– No, olvida lo que te dije… Me estaba comportando de forma paranoica.

Ella se encogió de hombros y él añadió: – ¿Por qué? ¿Es que hay algo que quieras decirme? ¿Notaste algo extraño en él? -preguntó, súbitamente interesado.

– ¿Extraño? No sé a qué te refieres.

– Limítate a contarme lo que pensaste de él.

– No mucho, la verdad. Parecía realmente contento de verte y me resultó evidente que os tenéis en gran aprecio.

– Sí -asintió él, con cierto alivio.

– ¿Qué ocurre? ¿Esperabas otra cosa?

– No lo sé. No sé lo que esperaba.

Sara prefirió no preguntar más al respecto. Comenzó a recoger sus cosas, y entonces, descubrió una cinta bajo uno de los almohadones del sofá. Era la grabación de un libro de un poeta de Nabotavia.

– ¿Qué es esta cinta?

– Nada. Me la trajo el duque para que la oyera…

– ¿Quieres que la ponga en el equipo?

– No, tírala. – ¿Por qué?

– Porque no la quiero.

– Está bien -dijo ella, mientras se la guardaba en un bolsillo-. ¿Volvemos a vernos más tarde?

– Por mí, perfecto. Pero preferiría que fuera más temprano que de costumbre. Sheridan y yo vamos a ir a visitar a un amigo de Laguna.

– Muy bien.

– Sheridan se marchará a finales de semana. Mientras esté aquí, tengo intención de salir con él todos los días.

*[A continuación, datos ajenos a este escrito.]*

tRNA modification in Aquiluna borgnonia 15G-AUS-rot

Genome GCF_013283855.1 (Actinomycetota); 21 of 67 orthologous groups present.

- DusA, tRNA-dihydrouridine synthase (COG0042; EC 1.3.1.91): HRU87_RS03085 (WP_281359132.1, 384 aa)
- MiaA, tRNA A37 N6-isopentenylltransferase MiaA (COG0324; EC 2.5.1.75): HRU87_RS04525 (WP_246247204.1, 305 aa)
- MiaB, tRNA A37 methylthiotransferase MiaB (COG0621; EC 2.8.4.3): HRU87_RS04530 (WP_173493743.1, 489 aa)
- TsaB, tRNA A37 threonylcarbamoyladenosine modification protein TsaB (COG1214): HRU87_RS00930 (WP_173493104.1, 196 aa)
- TsaC, tRNA A37 threonylcarbamoyladenosine synthetase subunit TsaC/SUA5/YrdC (COG0009; EC 2.7.7.87): HRU87_RS04835 (WP_173493802.1, 219 aa)
- TsaD, tRNA A37 threonylcarbamoyltransferase TsaD (COG0533; EC 2.3.1.234): HRU87_RS00935 (WP_246247290.1, 493 aa)
- TsaE, tRNA A37 threonylcarbamoyladenosine biosynthesis protein TsaE (COG0802): HRU87_RS00925 (WP_173493103.1, 150 aa)
- TrmD, tRNA G37 N-methylase TrmD (COG0336; EC 2.1.1.228): HRU87_RS02420 (WP_173493372.1, 225 aa)
- MnmA, tRNA U34 2-thiouridine synthase MnmA/TrmU, contains the PP-loop ATPase domain (COG0482; EC 2.8.1.13): HRU87_RS02545 (WP_213086403.1, 368 aa)
- PcnB, tRNA nucleotidyltransferase/poly(A) polymerase (COG0617; EC 2.7.7.72): HRU87_RS07025 (WP_173494185.1, 472 aa)
- Gcd14, tRNA A58 N-methylase Trm61 (COG2519; EC 2.1.1.220): HRU87_RS03975 (WP_246247185.1, 319 aa)
- SpoU, tRNA G18 (ribose-2'-O)-methylase SpoU (COG0566; EC 2.1.1.34): HRU87_RS00240 (WP_173492977.1, 219 aa), HRU87_RS01600 (WP_173493223.1, 328 aa), HRU87_RS04450 (WP_173493728.1, 265 aa)
- TadA, tRNA(Arg) A34 adenosine deaminase TadA (COG0590; EC 3.5.4.33): HRU87_RS00670 (WP_246247287.1, 147 aa)
- RluF, tRNA(Tyr)-35 pseudouridylate synthase RluF (COG1187): HRU87_RS04345 (WP_173493711.1, 253 aa)
- TilS, tRNA(Ile)-lysidine synthase TilS/MesJ or tRNA-C32 2-thiocytidine synthase TtcA (COG0037; EC 6.3.4.19;EC 2.8.1.-): HRU87_RS06505 (WP_246247252.1, 349 aa)
- Trm4, tRNA-C34 or C48 C5-methylase Trm4/Trm9 (COG0144; EC:2.1.1.229;EC 2.1.1.-): HRU87_RS03640 (WP_173493583.1, 439 aa)
- TrmA, tRNA/tmRNA/rRNA uracil-C5-methylase, TrmA/RlmC/RlmD family (COG2265; EC 2.1.1.35;EC 2.1.1.189;EC 2.1.1.190): HRU87_RS01280 (WP_173493166.1, 391 aa)
- TapT, tRNA-U47 aminocarboxypropyltransferase TapT (COG1187; EC:2.5.1.25): HRU87_RS04345 (WP_173493711.1, 253 aa)
- TrmR, tRNA 5-hydroxyU34 O-methylase TrmR/YrrM (COG4122; EC 2.1.1.-): HRU87_RS05050 (WP_173493842.1, 208 aa)
- TruA, tRNA-U38,U39,U40 pseudouridine synthase TruA (COG0101; EC 5.4.99.12): HRU87_RS00880 (WP_173493094.1, 287 aa)
- TruB, tRNA-U55 pseudouridine synthase TruB (COG0130; EC 5.4.99.25): HRU87_RS04670 (WP_173493771.1, 288 aa)
Not found in this genome: MiaE (COG4445), TcdA (COG1179), Bud32 (COG3642), Pcc1 (COG2892), Trm11 (COG1041), TrmB (COG0220), MnmC (COG4121), MnmE (COG0486), MnmG (COG0445), QueA (COG0809), QueC (COG0603), QueD (COG0720), QueE (COG0602), QueFC (COG0780), QueG (COG1600), CCA1 (COG1746), Cgi121 (COG1617), Pus10 (COG1258), SEN2 (COG1676), SelU (COG2603), Tan1 (COG1818), Tgt (COG0343), Thg1 (COG4021), TiaS (COG1571), TmcA (COG1444), TmcAL (COG1323), Trl1 (COG5324), Trm5 (COG2520), Trm7 (COG0293), TrmFO (COG1206), TrmJ (COG0565), Dcm (COG0270), CmoB (COG0500), CmoM (COG2227), TrmK (COG2384), TrmL (COG0219), TrmN6 (COG4123), TrmO (COG1720), TrmY (COG1901), Trm1 (COG1867), Trm10 (COG2419), Trm14 (COG0116), TruD (COG0585), Tyw1 (COG0731), Tyw3 (COG1590),  (COG2117)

– Me parece magnífico -dijo, aunque seguía celosa-. Salir te hace mucho bien. Pero no olvides llevarte a Tom contigo…

– Descuida, no lo olvidaré.

– Bien. ¿Nos veremos también esta noche?

Él asintió.

– En principio, sí. Pero si las cosas se complican, llamaré por teléfono para avisar.

– Entonces, hasta luego…

Sara lo dejó en la suite y de inmediato se sintió muy triste. Por tonto que pudiera parecer, tenía la horrible e inquietante sensación de estar enamorándose de aquel hombre.

Capítulo Nueve

Durante los días siguientes, las sesiones fueron rápidas y algo cortas; pero Damián mejoraba cada vez más y cada vez estaban mejor coordinados en la utilización del transmisor. Sara empezaba a creer que estaría preparado para el baile.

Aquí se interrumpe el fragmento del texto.